§ **MATERIAL FOR THIS EXERCISE**:

2414. R00514_c_Night
   CDP Night + H2O_c Night => CMP Night + Orthophosphate_c Night  (cytosol Night)

2415. R01080_c_Night
   H2O_c Night + Uridine Night => D-Ribose Night + Uracil Night  (cytosol Night)

2416. R02092_c_Night
   H2O_c Night + dTDP Night => Orthophosphate_c Night + dTMP Night  (cytosol Night)

2417. R02095_c_Night
   H2O_c Night + dTTP_c Night => Orthophosphate_c Night + dTDP Night  (cytosol Night)

2418. R01415_c_Night
   5,6-Dihydrothymine Night + NADP+ Night <=> Thymine Night + H+_c Night + NADPH Night  (cytosol Night)

2419. DWF1 (DIMINUTO 1), catalytic
   Desmosterol Night + H+_c Night + NADPH Night => Cholesterol Night + NADP+ Night  (cytosol Night)

2420. geranylgeranyl reductase
   Geranylgeranyl diphosphate Night + 3 H+_c Night + 3 NADPH Night => 3 NADP+ Night + Phytyl diphosphate Night  (cytosol Night)

2421. UbiA prenyltransferase family protein
   1,4-Dihydroxy-2-naphthoate Night + Phytyl diphosphate Night => 2-Phytyl-1,4-naphthoquinone Night + CO2_c Night + Pyrophosphate_c Night  (cytosol Night)

2422. UbiE/COQ5 methyltransferase family protein
   2-Phytyl-1,4-naphthoquinone Night + S-Adenosyl-L-methionine Night => Phylloquinone Night + S-Adenosyl-L-homocysteine Night  (cytosol Night)

2423. HPT1 (HOMOGENTISATE PHYTYLTRANSFERASE 1); prenyltransferase  [SP:Q8VWJ1_ARATH]
   Homogentisate Night + Phytyl diphosphate Night => 2-Methyl-6-phytylquinol Night + CO2_c Night + Pyrophosphate_c Night  (cytosol Night)

2424. VTE1 (VITAMIN E DEFICIENT 1)  [SP:Q0WW11_ARATH TOCC_ARATH]
   2-Methyl-6-phytylquinol Night => delta-Tocopherol Night  (cytosol Night)

2425. G-TMT (GAMMA-TOCOPHEROL METHYLTRANSFERASE)
   S-Adenosyl-L-methionine Night + delta-Tocopherol Night => beta-Tocopherol Night + S-Adenosyl-L-homocysteine Night  (cytosol Night)

2426. alcohol dehydrogenase, putative
   Retinol Night + NAD+ Night <=> Retinal Night + H+_c Night + NADH Night  (cytosol Night)

2427. TT7 (TRANSPARENT TESTA 7); flavonoid 3'-monooxygenase/ oxygen binding
   H+_c Night + Liquiritigenin Night + NADPH Night + Oxygen_c Night => Butin Night + H2O_c Night + NADP+ Night  (cytosol Night)

2428. F3H (TRANSPARENT TESTA 6); naringenin 3-dioxygenase
   2-Oxoglutarate_c Night + Butin Night + Oxygen_c Night => CO2_c Night + Fustin Night + Succinate_c Night  (cytosol Night)

2429. DFR (DIHYDROFLAVONOL 4-REDUCTASE); dihydrokaempferol 4-reductase
   Fustin Night + H+_c Night + NADPH Night => Fisetinidol-4beta-ol Night + NADP+ Night  (cytosol Night)

2430. TT7 (TRANSPARENT TESTA 7); flavonoid 3'-monooxygenase/ oxygen binding
   Garbanzol Night + H+_c Night + NADPH Night + Oxygen_c Night => Fustin Night + H2O_c Night + NADP+ Night  (cytosol Night)

2431. flavin-containing monooxygenase family protein / FMO family protein
   Tamoxifen Night + H+_c Night + NADPH Night + Oxygen_c Night => Tamoxifen N-oxide Night + H2O_c Night + NADP+ Night  (cytosol Night)

2432. alcohol dehydrogenase, putative
   Aldophosphamide Night + H+_c Night + NADH Night => Alcophosphamide Night + NAD+ Night  (cytosol Night)

2433. dihydrolipoamide dehydrogenase 1, mitochondrial / lipoamide dehydrogenase 1 (MTLPD1)
   Dihydrolipoylprotein Night + NAD+ Night => Lipoylprotein Night + H+_c Night + NADH Night  (cytosol Night)

2434. FK (FACKEL); delta14-sterol reductase
   4alpha-Methyl-5alpha-ergosta-8,14,24(28)-trien-3beta-ol Night + H+_c Night + NADPH Night => 4alpha-Methylfecosterol Night + NADP+ Night  (cytosol Night)

2435. HYD1 (Hydra 1)
   4alpha-Methylfecosterol Night => 24-Methylene lophenol Night  (cytosol Night)

2436. DWF1 (DIMINUTO 1); catalytic
   H+_c Night + Isofucosterol Night + NADPH Night => Sitosterol Night + NADP+ Night  (cytosol Night)

2437. CYP710A3 (cytochrome P450, family 710, subfamily A, polypeptide 3); oxygen binding  [SP:Q9ZV29_ARATH]
   Sitosterol Night => Stigmasterol Night  (cytosol Night)

2438. DWF1 (DIMINUTO 1); catalytic
   24-Methylenecholesterol Night + H+_c Night + NADPH Night => Campesterol Night + NADP+ Night  (cytosol Night)

2439. DWF4 (DWARF 4)
   Campesterol Night + NADPH Night + Oxygen_c Night => 22alpha-Hydroxy-campesterol Night + H2O_c Night + NADP+ Night  (cytosol Night)

2440. DWF1 (DIMINUTO 1); catalytic
   H+_c Night + NADPH Night + Zymosterol Night => 5alpha-Cholest-8-en-3beta-ol Night + NADP+ Night  (cytosol Night)

2441. DWF1 (DIMINUTO 1); catalytic
   14-Demethyllanosterol Night + H+_c Night + NADPH Night => 4,4-Dimethyl-5alpha-cholesta-8-en-3beta-ol Night + NADP+ Night  (cytosol Night)

2442. DWF1 (DIMINUTO 1); catalytic
   7-Dehydrodesmosterol Night + H+_c Night + NADPH Night => Cholesta-5,7-dien-3beta-ol Night + NADP+ Night  (cytosol Night)

2443. SMO2-2 (sterol 4-alpha-methyl-oxidase 2); C-4 methylsterol oxidase
   14-Demethyllanosterol Night + 3 H+_c Night + 3 NADPH Night + 3 Oxygen_c Night => 4alpha-Methylzymosterol-4-carboxylate Night + 4 H2O_c Night + 3 NADP+ Night  (cytosol Night)

2444. CYP78A8 (cytochrome P450, family 78, subfamily A, polypeptide 8); oxygen binding
   Anthracene Night + 2 H+_c Night + Oxygen_c Night + 2 e- Night => Anthracene-9,10-dihydrodiol Night  (cytosol Night)

2445. ketose-bisphosphate aldolase class-II family protein
   Anthracene-9,10-dihydrodiol Night => 9,10-Dihydroxyanthracene Night + 2 H+_c Night  (cytosol Night)

2446. 3-oxoacyl-(acyl-carrier protein) reductase, chloroplast / 3-ketoacyl-acyl carrier protein reductase
   3-Oxostearoyl-CoA Night + H+_c Night + NADPH Night => 3-Hydroxyoctadecanoyl-CoA Night + NADP+ Night  (cytosol Night)

2447. PAS2 (PASTICCINO 2)
   3-Hydroxyoctadecanoyl-CoA Night => (2E)-Octadecenoyl-CoA Night + H2O_c Night  (cytosol Night)

2448. ATTSC13/CER10/ECR/TSC13 (ENOYL-COA REDUCTASE); 3-oxo-5-alpha-steroid 4-dehydrogenase/ fatty acid elongase/ trans-2-enoyl-CoA reductase (NADPH)
   H+_c Night + NADPH Night + (2E)-Octadecenoyl-CoA Night => NADP+ Night + Stearoyl-CoA Night  (cytosol Night)

2449. 3-oxoacyl-(acyl-carrier protein) reductase, chloroplast / 3-ketoacyl-acyl carrier protein reductase
   3-Oxostearoyl-[acp] Night + H+_c Night + NADPH Night => 3-Hydroxyoctadecanoyl-[acp] Night + NADP+ Night  (cytosol Night)

2450. beta-hydroxyacyl-ACP dehydratase, putative
   3-Hydroxyoctadecanoyl-[acp] Night => (2E)-Octadecenoyl-[acp] Night + H2O_c Night  (cytosol Night)

2451. MOD1 (MOSAIC DEATH 1); enoyl-[acyl-carrier-protein] reductase (NADH)/ oxidoreductase
   H+_c Night + NADH Night + (2E)-Octadecenoyl-[acp] Night <=> NAD+ Night + Octadecanoyl-[acyl-carrier protein] Night  (cytosol Night)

§ **PROBLEM TO SOLVE**: In the entries above, find each line that has the word "dihydrodiol". Copy it.

§ **OUTPUT**:
   Anthracene Night + 2 H+_c Night + Oxygen_c Night + 2 e- Night => Anthracene-9,10-dihydrodiol Night  (cytosol Night)
   Anthracene-9,10-dihydrodiol Night => 9,10-Dihydroxyanthracene Night + 2 H+_c Night  (cytosol Night)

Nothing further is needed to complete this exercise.